Op controle
In januari was ik op een controlebezoek in het UMC. Dit moment betekende: 2 jaar kankervrij! Haast ongemerkt heb ik dit voorbij laten gaan, ik had het niemand verteld. Controle is zo ‘gewoon’ geworden. Voor ik het weet zijn er 3 maanden voorbij en zit ik weer bij de oncologisch gynaecoloog of radioloog. Maar het is best een vermelding waard. Wat een mijlpaal eigenlijk: alweer dik 2 jaar kankervrij!!

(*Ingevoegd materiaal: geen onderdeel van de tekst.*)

ERBB2-EGFR signaling pathway 3 (Mouse)
GO-CAM causal activity model. Organism: Mus musculus.
Sourced from: gomodel:R-HSA-1227986
Gene products: Egfr, Erbb2, Tgfa

Activities in causal order:
1. transmembrane receptor protein tyrosine kinase activity, enabled by Egfr [direct assay: PMID 8702723]
   occurs in: plasma membrane [PMID 8702723]
   part of: ERBB2-EGFR signaling pathway [PMID 8702723]
   directly positively regulates (+) step 2 (Erbb2 protein tyrosine kinase activity) [direct assay: PMID 8702723]
2. protein tyrosine kinase activity, enabled by Erbb2 [direct assay: PMID 8702723]
   occurs in: plasma membrane [PMID 8702723]
   part of: ERBB2-EGFR signaling pathway [PMID 8702723]
3. receptor ligand activity, enabled by Tgfa [sequence orthology: PMID 8702723]
   input: Egfr [PMID 8702723]
   occurs in: extracellular region [PMID 8702723]
   part of: ERBB2-EGFR signaling pathway [PMID 8702723]
Organism: Homo sapiens
Category: Metabolite Pathway / Drug Action

Description:
Telithromycin is a semi-synthetic erythromycin derivative. It belongs to the chemical family called ketolides, a group belonging to the macrolide-lincosamide-streptogramin (MLS) class. Telithromycin prevents bacterial growth by inhibiting bacterial protein synthesis. Similar to macrolides, telithromycin directly blocks translation of the bacterial 23S ribosomal RNA; however, unlike macrolides, telithromycin also blocks bacterial ribosomal assembly (mechanism not shown). Telithromycin binds to two sites on the 50S ribosomal subunit, domains II and V of the 23S rRNA, whereas macrolides bind only to domain V. The C11-12 carbamate side chain is thought to contribute to a higher binding affinity of telithromycin compared to erythromycin A. In erythromycin A-susceptible bacteria, telithromycin exhibits 10 times greater affinity than erythromycin. Its relative binding affinity is further increased to 25 times greater in macrolide-resistant bacteria strains. This is likely due to the additional binding site on domain II since macrolide resistance occurs as a result of alterations in the domain V binding site.

Reactions:
1. Adenosine triphosphate => Adenosine monophosphate + Pyrophosphate

Regulation:
Inhibition (-): Telithromycin inhibits Bacterial Ribosome; Bacterial Ribosome (rplS) [Cytoplasm]; Telithromycin [Cytoplasm]

Linked pathways:
Telithromycin inhibits Bacterial Ribosome

Proteins:
Bacterial Ribosome (rplS, P0A7K6)

Metabolites:
Adenosine monophosphate; Adenosine triphosphate; Pyrophosphate; Telithromycin

Pathway: Telithromycin Action Pathway (SMP0000252, PW000350)
Left side:
- (R)-3-phenyllactate: CHEBI:11009; formula C9H9O3, charge -1; SMILES O=C([O-])[C@H](O)Cc1ccccc1
- FAD [FAD(3−)]: CHEBI:57692; formula C27H30N9O15P2, charge -3; SMILES Cc1cc2nc3c(=O)[n-]c(=O)nc-3n(C[C@H](O)[C@H](O)[C@H](O)COP(=O)([O-])OP(=O)([O-])OC[C@H]3O[C@@H](n4cnc5c(N)ncnc54)[C@H](O)[C@@H]3O)c2cc1C
- H(+) [hydron]: CHEBI:15378; formula H, charge 1; SMILES [H+]
Right side:
- 3-phenylpyruvate [keto-phenylpyruvate]: CHEBI:18005; formula C9H7O3, charge -1; SMILES O=C([O-])C(=O)Cc1ccccc1
- FADH2 [FADH2(2−)]: CHEBI:58307; formula C27H33N9O15P2, charge -2; SMILES Cc1cc2c(cc1C)N(C[C@H](O)[C@H](O)[C@H](O)COP(=O)([O-])OP(=O)([O-])OC[C@H]1O[C@@H](n3cnc4c(N)ncnc43)[C@H](O)[C@@H]1O)c1[nH]c(=O)[nH]c(=O)c1N2
Reaction SMILES (left to right): O=C([O-])[C@H](O)CC1=CC=CC=C1.CC1=CC2=C(C=C1C)N(C[C@H](O)[C@H](O)[C@H](O)COP(=O)([O-])OP(=O)([O-])OC[C@H]1O[C@@H](N3C=NC4=C3N=CN=C4N)[C@H](O)[C@@H]1O)C1=NC(=O)[N-]C(=O)C1=N2.[H+]>>O=C([O-])C(=O)CC1=CC=CC=C1.CC1=CC2=C(C=C1C)N(C[C@H](O)[C@H](O)[C@H](O)COP(=O)([O-])OP(=O)([O-])OC[C@H]1O[C@@H](N3C=NC4=C3N=CN=C4N)[C@H](O)[C@@H]1O)C1=C(N2)C(=O)NC(=O)N1
Status: approved, chemically balanced.

Enzymes curated in Swiss-Prot (3 proteins, 3 organisms):
- Mus musculus (Mouse): Ldhd, D-lactate dehydrogenase, mitochondrial (Q7TNG8; physiological direction left-to-right; experimental; PMID:37863926)
- Danio rerio (Zebrafish) (Brachydanio rerio): ldhd, D-lactate dehydrogenase, mitochondrial (F1QXM5; physiological direction left-to-right; by similarity)
- Homo sapiens (Human): LDHD, D-lactate dehydrogenase, mitochondrial (Q86WU2; physiological direction left-to-right; by similarity)

Literature: PMID:37863926

These participants make up RHEA:82507: (R)-3-phenyllactate + FAD + H(+) = 3-phenylpyruvate + FADH2
Gene Ontology function: GO:0140174 (2R)-2-hydroxycarboxylate dehydrogenase activity
Specific form of: a (2R)-2-hydroxycarboxylate + FAD + H(+) = a 2-oxocarboxylate + FADH2 (RHEA:82511)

Op de weg terug in de auto zei ik tegen Bert: “Het lijkt echt een slechte film die ik gekeken heb, alsof het niet echt is, totdat ik mezelf toesta het te voelen.” Dan mag kanker weer een plek in mijn leven hebben en merk ik ook hoeveel minder angst er is.
Iets meer dan twee geleden had ik net mijn behandelingen erop zitten en begonnen de controles. In januari 2018 bleek ik kankervrij. Maar mijn lichaam voelde kapot en moe, onvruchtbaar. Definitief geen tweede (levend!) kind. Mentaal functioneerde ik ‘niet’, ik kon me niet concentreren, mijn geheugen een zeef. Emotioneel, tja, op de bodem van de put zal ik maar zeggen. En wat kanker (herhaalde miskramen, het verlies van een kind en mislukte IVF/PGD pogingen; secundaire kinderloosheid) met je relatie doet, dat is ook niet mis.
KAK – kanker als katalysator
Hoe anders zit ik er nu bij. Hoe blij ben ik dat ik dit hier nu kan delen. Dat er leven bestaat na kanker. Dat het mooier kan worden, mooier is voor mij.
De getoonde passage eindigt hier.